Column: 13046_2021_2210_MOESM4_ESM.xlsx-Other_vs_TNBC_Skipped_Exons-Unnamed_4
Caption: exceed that expected from their representation in the genome (Additional File 2: Supplemental Fig. **4**)  Additional file 4: Supplemental Table 6–8. Tables listing results of comparative analyses of RNA-seq data from this manuscript and data from TCGA and PMID: 28420690
Genes (434): NOVA1 NFRKB ARVCF RPS6KL1 LMO7 ETV7 SUPT20H SLC35E2B TJP1 EFCAB14 LYST LHX6 PCYT2 SEMA3F SYT7 OS9 ANKS1B COL6A3 PLSCR1 AKR1E2 GK ZC3H11A KLK5 AKAP13 FLNB ECHDC1 MBP HMBOX1 MCRIP2 PHF8 SCRIB DEF8 GDAP1L1 SERAC1 CIRBP RREB1 BCHE NECTIN4 ANK3 DRC8 TMUB2 ZDHHC11 CCDC78 ZNF521 KIAA1217 NUMA1 CLASP1 CEP164 PHACTR4 AKR1A1 PRPF40A WDFY3 SPNS3 PUM2 ANKRD36 ELMOD3 SNX22 ALDOA LRCH3 TRPC1 ARNT GRIK1 NEK3 ATL2 DHRS12 AP2A1 DMXL1 SRSF11 SPOP PLEKHN1 NEDD4L NEK1 SLC25A45 PPP4R3B BRSK2 YDJC RASSF1 INSR ZDHHC13 ACTR3B ADGRD1 ZNF410 EPB41 CCDC163 MAP3K7 DOCK6 DNAJC25 ZFP62 RAI14 FGFR1OP2 E2F6 VIT TERF1 HSD17B1 ZNF232 TMEM40 IL15 PTPRZ1 PTK2B OSBPL3 VEGFA ZNF821 ARHGAP22 TRIM46 ADNP EIF4H NF1 NRXN2 ITGB3BP ZNF573 NUMB PRR3 POLL CD47 GPR157 ABLIM3 GTF2H2C GSDMB DYSF DEDD2 RPS24 HP1BP3 HMGN1 CREM GGT6 SNX14 PROM1 CACNA1C COA1 SLMAP ASAP2 MDC1 RALGPS2 CENPE CEP250 TRMT2B ZFYVE19 PPIP5K1 TMEM143 BTN2A1 ERVMER34-1 LAS1L DMKN SYNC HMGB1 KLHL24 ELP2 HMGA1 ZNF415 NDRG2 PLAGL1 MTA1 LPIN1 ROBO1 USF2 LRRFIP2 UPF3B GYG2 LRP8 ABCC5 HDAC7 PPP6R2 MYO18A ELK1 COX20 USO1 SMC6 ARL4A ALAS1 ARHGEF12 ABCA13 TTC23 PPP3CC UBOX5 G6PC3 SPHK2 POLB PITPNM2 ZNF195 INCENP ATG16L1 ERC1 TWF1 MACF1 FNIP1 OSBPL6 TBL1X RFWD3 IL1RN SUCO WIZ TRPM2 GOLGA4 PKIG LGALS8 TARBP2 KRABD4 PRPF3 ROBO3 PCSK4 CD46 GIT2 MTSS1 IFT122 SEC31A ASXL1 CAPN10 APBB2 ZNF528 KRIT1 SEPTIN4 CR2 SDK1 THNSL2 MDM4 MYOF R3HDM1 EPB41L3 MBD1 ZDHHC24 THTPA LSM14B C1orf159 EXOC7 CD44 MYBPC1 REV3L ZNF283 GRIA2 ABCC4 CFAP44 ZNF43 PLA2G6 CUL9 APLP2 PIMREG ZNF789 BCS1L LTBP4 SYT15 SREBF1 TBC1D23 METTL26 MLF1 OGG1 NCALD PIGQ ADGRE2 ANKRD36B ZNF711 SLIT2 CES4A CSPP1 CCDC32 ST7 ANKHD1 OSBPL8 TANGO2 CPNE5 FIGNL1 DIAPH1 C21orf58 SLC29A1 ISOC2 NTRK3 HPS4 SLC25A19 KMT5C RABGAP1L PBX1 HR RNF38 SORBS1 NDUFAF7 JOSD2 PAX8 NEIL2 ACIN1 MAP3K6 NAV2 AGAP1 ANK2 NBEAL2 ANKMY1 TMEM25 ASIC3 KREMEN2 ZNF248 PI4KB RNPS1 INO80E NIN TUFT1 YIPF1 TRERF1 ZDHHC4 SPOUT1 CFAP69 FAM228B TMEM51 STOML1 GSE1 SEPTIN6 MAST2 RTN2 NF2 CC2D2A DNMT3B DTX2 SORBS2 LSR GIGYF2 ATRNL1 GOLIM4 SFXN4 PAN3 AP3B2 CERT1 MARK2 ZNF185 PTGER3 MAP4K4 BAHCC1 INTS6L EXOC1 LIMCH1 ECHDC2 KLHDC10 BAG6 OPA1 BICDL1 NPHP3 ZNF7 USP21 ENTR1 C12orf56 ZNF35 GAA SMPD4 RABL2A IL17RE RCOR3 TBC1D15 LTBP3 STX16 DENND1B DCLRE1B SEC16A VPS39 CPA5 CFAP20DC MTMR2 CAB39L KIF1A SLC26A11 NRG1 DEPDC1 ACSF2 RIF1 ACVR1C ALG2 PLCB4 HSD11B1L MAP7 KDM6A CCNP ADAM15 GABRP SNAP25 PLOD2 EDN3 INPP5J SINHCAF EPB41L1 ABCB9 TEPSIN TCF7L2 RIBC1 PRG4 PLD1 STEAP3 HYCC1 FRMD8 MTSS2 SIDT1 RBM10 FNBP1 ENTPD8 CCNL2 ERBIN HMMR CDH24 CDC14B LCORL ATAT1 CTNND1 C5orf34 SRPK2 SEZ6L2 ARFIP1 ZNF317 DYNC1I2 MAP3K9 ZCCHC7 GTF2H2 PXN TSC2 ITGA6 ZNF605 DOCK7 MST1R RBM15 ZNF182 KAT6A SCAI MELK CCDC50 ADD3 TMEM259 CA12 GRB10 RALGAPA1 KRAS NFIB XG RIPK2 THOC5 CDK20 GPATCH8 STAG2 OSBPL9 SYTL2 TRO PTBP2

Column: 13046_2021_2210_MOESM4_ESM.xlsx-NEK2-sensitive_Skipped_Exons-Unnamed_4
Genes (32): LRRFIP2 NF2 TSC2 OSBPL8 HYCC1 TJP1 SUCO SREBF1 APBB2 PRPF3 GOLIM4 FLNB MYO18A TBC1D23 DOCK7 ITGA6 DIAPH1 SLMAP SORBS1 EXOC1 DYNC1I2 ZNF195 ERBIN MAST2 DEPDC1 NIN PLOD2 RAI14 NUMB MACF1 ADD3 NAV2

Column: 13046_2021_2210_MOESM4_ESM.xlsx-Overlap_EMT-NEK2_sensitive-Unnamed_4
Genes (78): CCDC57 CTNND1 FNIP1 RALGPS2 DLG1 ROBO1 SEC31A EXOC7 CAST LSM14B ADD3 ABI1 MAP3K7 ENAH NHSL1 MYOF SMARCC2 CA12 LAS1L CSNK1G3 TTC7A ARFGAP2 USO1 NFIB FAT1 TCF7L2 MADD TPM1 HYCC1 ESYT2 WDFY3 MPRIP PDGFA CD46 APLP2 PBRM1 ST7 PPP3CB NEDD4L LRRC14 NBEAL2 KIF13A PLEKHA1 PLOD2 CD99L2 MBNL1 SLMAP ATP5F1C TBC1D23 ARHGAP17 RAB11FIP3 GSE1 NUMB SPTAN1 SNX14 PCYT2 CLSTN1 MLPH LRRFIP2 MINK1 FLNB NUMA1 SULF2 SPAG9 STX2 ZDHHC7 EXOC1 FGFR1OP2 FGFR1 TSC2 YAP1 HPS4 USP8 NFYA EVI5L PHLDB1 SLK RAI14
-.-.-
» Brief: Reproduce the listing word for word from its first line up to and including the line with "Caption: exceed that". Give no other lines.

» Written answer:
Column: 13046_2021_2210_MOESM4_ESM.xlsx-Other_vs_TNBC_Skipped_Exons-Unnamed_4
Caption: exceed that expected from their representation in the genome (Additional File 2: Supplemental Fig. **4**)  Additional file 4: Supplemental Table 6–8. Tables listing results of comparative analyses of RNA-seq data from this manuscript and data from TCGA and PMID: 28420690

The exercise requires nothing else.